Mal sabia ele que eu não tinha motivos para mentir. Eu sequer tinha motivos para viver.
— Eu, Isac Nowaes Cordieri de Assis não tenho motivos para mentir ou omitir absolutamente nada. — O fitei com meu melhor olhar sincero e gélido.
— Então me confesse tudo o que fez. Talvez eu lhe arranje um advogado. Lembre-se que tenho provas e testemunhas de seus atos. — Sua voz tinha um ritmo calculado.
Tudo que se mexia era a boca, o restante do corpo dele estava absolutamente imóvel. Aquilo assustaria qualquer pessoa comum.
— Eu sempre amei Nia, e faria tudo por ela. Era costume nos encontrarmos em um bar na sexta à noite, bebíamos e passávamos um tempo juntos. Confesso que eu a amava há muitos anos, mas tentei respeitar seu tempo e seu espaço. No fundo eu achava que ela também gostava de mim, mas talvez eu estivesse errado — minha boca estava seca —, ela conheceu Miguel em uma noite que não pude ir ao happy hour. — Uma lágrima travessa saiu de meu olho e pousou no piso. — Fiquei preso em uma reunião de trabalho. Sei que eles se apaixonaram e ao mesmo tempo o assassino começou a agir.

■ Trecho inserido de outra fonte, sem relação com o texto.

Cell type: Basal cell, Cochlea
Species: Mus musculus
Database: CellMarker 2.0
Cell Ontology: CL:0000646
Papers: A cell-type-specific atlas of the inner ear transcriptional response to acoustic trauma. Cell reports 2021 (PMID 34592158)
Tissue: Cochlea
Condition: normal

Marker genes (3):
- Nr2f2 (nuclear receptor subfamily 2, group F, member 2): experiment (PMID 34592158)
- Sox8 (SRY (sex determining region Y)-box 8): experiment (PMID 34592158)
- Tjp1 (tight junction protein 1): experiment (PMID 34592158)
# Pulmonary neuroendocrine cell, Lung, Small Cell Lung Cancer

Organism: Mus musculus
Source: CellMarker 2.0
Tissue: Lung
Condition: Small Cell Lung Cancer

Marker genes (1):
- Calca (calcitonin/calcitonin-related polypeptide, alpha): experiment (PMID 33531375)

Papers: Fragmentation of Small-Cell Lung Cancer Regulatory States in Heterotypic Microenvironments. Cancer research 2021 (PMID 33531375)
# Regulatory T(Treg) cell, Breast, Breast Cancer

Organism: Mus musculus
Source: CellMarker 2.0
Tissue: Breast
Condition: Breast Cancer

Marker genes (4):
- Cd3e (CD3 antigen, epsilon polypeptide): reported as CD3; experiment (PMID 30723576)
- Foxp3 (forkhead box P3): experiment (PMID 30723576)
- Il2ra (interleukin 2 receptor, alpha chain): reported as CD25; experiment (PMID 30723576)
- Cd4 (CD4 antigen): experiment (PMID 30723576)

Cell Ontology: CL:0000670
Papers: Inhibition of Hedgehog signaling reprograms the dysfunctional immune microenvironment in breast cancer. Oncoimmunology 2019 (PMID 30723576)
Organism: Homo sapiens
Source: Harmonizome dataset GAD Gene-Disease Associations
Set type: disease
Association: gene-disease associations curated from genetic association studies
Measurement: genetic association by data aggregation from genome-wide association and other genetic association studies

Genes (9):
GSTP1, OGG1, ERCC2, GSTM1, MTR, CYP1A1, XRCC1, GSTT1, MTHFR

Gene list: dna damage associated with exposure to air pollution
disease cluster belonging to disease group other (Genetic Association Database)
Organism: Homo sapiens
Source: miEAA, miRPathDB GO Biological process mature

microRNAs (13):
hsa-miR-204-5p, hsa-miR-34c-5p, hsa-miR-518c-3p, hsa-miR-152-3p, hsa-miR-21-5p, hsa-miR-6763-5p, hsa-miR-130a-3p, hsa-miR-19a-3p, hsa-miR-3150a-3p, hsa-miR-543, hsa-miR-206, hsa-miR-22-3p, hsa-miR-196b-5p

microRNA set: negative regulation of developmental growth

Nia ficou contente com o assunto que surgia para suas matérias. Gradualmente ela me esqueceu. Mas acontece que eu não confiava em Miguel, então resolvi segui-la, para defendê-la caso algo acontecesse. No começo foi pouco, mas precisei me dedicar mais, pois eles passavam mais tempo juntos.

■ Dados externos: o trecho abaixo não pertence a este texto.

Organism: Mus musculus
Source: miEAA, GO Annotations indirect mature

microRNAs (127):
mmu-let-7b-5p, mmu-miR-106a-5p, mmu-miR-106b-5p, mmu-miR-1187, mmu-miR-1192, mmu-miR-122-5p, mmu-miR-124-3p, mmu-miR-129-5p, mmu-miR-1306-5p, mmu-miR-135a-5p, mmu-miR-135b-5p, mmu-miR-136-5p, mmu-miR-138-5p, mmu-miR-146a-5p, mmu-miR-146b-5p, mmu-miR-148a-3p, mmu-miR-148b-3p, mmu-miR-149-5p, mmu-miR-152-3p, mmu-miR-15a-5p, mmu-miR-16-5p, mmu-miR-17-5p, mmu-miR-181a-5p, mmu-miR-181b-5p, mmu-miR-1904,
mmu-miR-1927, mmu-miR-195a-5p, mmu-miR-1969, mmu-miR-19b-3p, mmu-miR-203-3p, mmu-miR-204-5p, mmu-miR-20a-5p, mmu-miR-20b-5p, mmu-miR-210-3p, mmu-miR-223-3p, mmu-miR-23a-3p, mmu-miR-24-3p, mmu-miR-26a-5p, mmu-miR-27a-3p, mmu-miR-27b-3p, mmu-miR-291b-3p, mmu-miR-297a-5p, mmu-miR-29a-3p, mmu-miR-301b-3p, mmu-miR-3065-5p, mmu-miR-3072-3p, mmu-miR-3098-3p, mmu-miR-30a-5p, mmu-miR-30b-3p, mmu-miR-30b-5p,
mmu-miR-30c-5p, mmu-miR-30d-5p, mmu-miR-30e-5p, mmu-miR-3105-3p, mmu-miR-3108-5p, mmu-miR-324-3p, mmu-miR-327, mmu-miR-329-3p, mmu-miR-335-3p, mmu-miR-335-5p, mmu-miR-340-5p, mmu-miR-343, mmu-miR-344d-3p, mmu-miR-344e-3p, mmu-miR-3470a, mmu-miR-3473c, mmu-miR-3473d, mmu-miR-34a-5p, mmu-miR-34b-5p, mmu-miR-362-3p, mmu-miR-362-5p, mmu-miR-369-3p, mmu-miR-374b-5p, mmu-miR-381-3p, mmu-miR-384-3p,
mmu-miR-384-5p, mmu-miR-410-3p, mmu-miR-425-5p, mmu-miR-429-3p, mmu-miR-449a-5p, mmu-miR-466a-5p, mmu-miR-466d-5p, mmu-miR-466e-5p, mmu-miR-466f-3p, mmu-miR-466h-5p, mmu-miR-466i-3p, mmu-miR-466i-5p, mmu-miR-466j, mmu-miR-466k, mmu-miR-466l-5p, mmu-miR-466m-3p, mmu-miR-466m-5p, mmu-miR-466n-5p, mmu-miR-466o-3p, mmu-miR-466p-5p, mmu-miR-466q, mmu-miR-467a-5p, mmu-miR-467f, mmu-miR-484, mmu-miR-495-3p,
mmu-miR-497a-5p, mmu-miR-503-5p, mmu-miR-504-5p, mmu-miR-5101, mmu-miR-511-3p, mmu-miR-532-3p, mmu-miR-539-3p, mmu-miR-541-5p, mmu-miR-543-3p, mmu-miR-582-5p, mmu-miR-592-5p, mmu-miR-599, mmu-miR-669c-3p, mmu-miR-669f-3p, mmu-miR-669m-3p, mmu-miR-669m-5p, mmu-miR-669n, mmu-miR-674-5p, mmu-miR-712-5p, mmu-miR-741-3p, mmu-miR-7578, mmu-miR-758-3p, mmu-miR-7a-5p, mmu-miR-7b-5p, mmu-miR-8103,
mmu-miR-9-5p, mmu-miR-93-5p

microRNA set: response to ischemia (GO:0002931)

Dei uma pausa. Nico nada disse.
— Aluguei um apartamento próximo ao dela, comprei a moto porque seria difícil segui-los a pé ou em uma bicicleta. O revólver era para caso extremo e o veneno... — Outra lágrima caiu no chão. Minha voz estava embargada. — O veneno era para mim.
— Para você? — Franziu o cenho.
— Você já amou alguém mais que a si mesmo? — Perguntei enquanto o encarava. — Já amo tanto que sua vida não valesse mais nada? Já amou a ponto de desafiar o mundo por aquela pessoa? Já amou alguém como amo Nia?

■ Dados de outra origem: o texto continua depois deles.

- reep5: (disrupted) twu34Tg + MO1-reep5 ZDB-PUB-200222-3; (arrested) WT + MO1-reep5 ZDB-PUB-200222-3; (disrupted) WT + MO1-reep5 ZDB-PUB-200222-3; 1 more
- rer1: (process quality) AB + MO2-rer1 ZDB-PUB-130403-6
- rfx2: (decreased process quality) WT + MO2-rfx2 ZDB-PUB-120112-1
- rhoua: (process quality) s883Tg + MO2-rhoua ZDB-PUB-140513-393; (process quality) s883Tg + MO1-rhoua ZDB-PUB-140513-393
- rnf115a: (disrupted) twu34Tg/twu34Tg + CRISPR1-rnf115a ZDB-PUB-180531-6; (disrupted) twu34Tg + MO1-rnf115a ZDB-PUB-180531-6
- rnf2: (disrupted) rnf2<ibl31/ibl31>; twu34Tg (TL) ZDB-PUB-190315-4; (disrupted) rnf2<ibl31/ibl31> (TL) ZDB-PUB-190315-4
- rnf207b (ring finger protein 207b): (disrupted) AB/TU + MO1-rnf207b + MO4-tp53 ZDB-PUB-141005-1; (disrupted) AB/TU + MO2-rnf207b + MO4-tp53 ZDB-PUB-141005-1
- rock2b: (disrupted) AB + MO2-rock2b ZDB-PUB-101201-10; (disrupted) AB + MO1-rock2b ZDB-PUB-101201-10
- rp2: (process quality) twu34Tg + MO2-rp2 ZDB-PUB-100826-13; (process quality) twu34Tg + MO1-rp2 ZDB-PUB-100826-13; (process quality) b1229Tg + MO1-rp2 ZDB-PUB-150703-11
- rttn: (decreased process quality) NHGRI-1 + MO1-rttn ZDB-PUB-230329-37; (decreased process quality) NHGRI-1 + CRISPR2-rttn ZDB-PUB-230329-37; (decreased process quality) NHGRI-1 + CRISPR1-rttn ZDB-PUB-230329-37
- s1pr1: (disrupted) AB/TU + MO2-s1pr1 ZDB-PUB-121220-12; (decreased occurrence) twu34Tg + MO2-s1pr1 ZDB-PUB-180622-31
- sap30l: (disrupted) AB + MO2-sap30l ZDB-PUB-120724-30; (disrupted) AB + MO2-sap30l + MO4-tp53 ZDB-PUB-120724-30; (disrupted) AB + MO1-sap30l ZDB-PUB-120724-30; 1 more
- scn12aa: (arrested) f2Tg + MO1-scn12aa ZDB-PUB-100330-29; (arrested) WT + MO1-scn12aa ZDB-PUB-100330-29; (arrested) WT + MO1-scn12aa + MO4-tp53 ZDB-PUB-100330-29; 2 more
- scn5lab: (decreased process quality) f2Tg + MO1-scn5lab + MO4-tp53 ZDB-PUB-130607-12; (arrested) WT + MO1-scn5lab + MO4-tp53 ZDB-PUB-100330-29; (arrested) WT + MO1-scn5lab ZDB-PUB-100330-29; 3 more
- sdc2: (process quality) AB + MO4-sdc2 ZDB-PUB-130927-31; (process quality) AB + MO5-sdc2 ZDB-PUB-130927-31
- septin15: (decreased occurrence) WT + MO1-septin15 ZDB-PUB-170328-9
- septin6: (process quality) WT + MO2-septin6 ZDB-PUB-140402-8; (process quality) WT + MO1-septin6 ZDB-PUB-140402-8
- setd7: (disrupted) twu34Tg + MO2-setd7 ZDB-PUB-150523-8
- sfpq (splicing factor proline/glutamine-rich): (disrupted) sfpq<kg41/kg41> ZDB-PUB-170411-8
- skia: (arrested) WT + MO2-skia ZDB-PUB-121010-38; (disrupted) WT + MO2-skia ZDB-PUB-121010-38
- slc25a25b: (disrupted) WT + MO2-slc25a25b ZDB-PUB-180807-6; (disrupted) WT + MO1-slc25a25b ZDB-PUB-180807-6
- slc2a12: (disrupted) twu34Tg + MO2-slc2a12 ZDB-PUB-141019-1
- slc8a4a: (disrupted) TL + MO1-slc8a4a ZDB-PUB-070504-2; (disrupted) TL + MO2-slc8a4a ZDB-PUB-070504-2
- smad1: (arrested) WT + MO1-smad1 ZDB-PUB-070907-21
- smad4a: (disrupted) WT + MO6-smad4a ZDB-PUB-160802-5
- smad5: (arrested) WT + MO3-smad5 ZDB-PUB-070907-21; (arrested) smad5<dty40/dty40> ZDB-PUB-070907-21
- smarca4a: (disrupted) smarca4a<s481/s481> ZDB-PUB-110214-21; (disrupted) smarca4a<a8/a8>; twu34Tg ZDB-PUB-110214-21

Ficamos nos encarando no silêncio daquela sala incomodamente branca.
— Não. — Respondeu por fim, e apesar de a expressão continuar gélida, havia algo diferente no tom de voz.
— Não — repeti —, claro que não. Então você não sabe qual é a sensação de sua vida valer nada. De estar oco. Não sabe como é ter sua felicidade arrancada de si. Ela se foi com alguém melhor e mais bonito que eu. Nunca a terei. — Não consegui mais segurar o choro e ele caiu na intensidade real de minha dor.
— Acalme-se. — Ele vacilou, e por alguns segundos sua postura se desfez.
Era um teatro. A pose de homem grosseiro era uma farsa.
— O veneno era para mim. Eu não tenho mais vontade de viver. Olhe para mim, por acaso já não estou quase morto? — Era a crua verdade.
— Você está péssimo. — Confessou. — Te segui por alguns dias e vi você seguindo eles. Minha próxima pergunta é: por que você não confiava nele?
— Não sei, talvez por instinto, ou por ciúmes, mas sempre pensei que há algo muito errado com aquele homem. É perfeito demais, e parece que a sorte o acompanha. Não parece? — Olhei para o sapato elegante no pé de Nico, ele tinha bom gosto.
— Não. — Ele blefava.
— Sim, parece. Porém, eu já havia desistido. Hoje seria meu último dia sobre a terra e você me atrapalhou! — Destilei meu ódio reprimido.
— Vou te providenciar assistência jurídica. — Foi tudo o que ele falou antes de sair.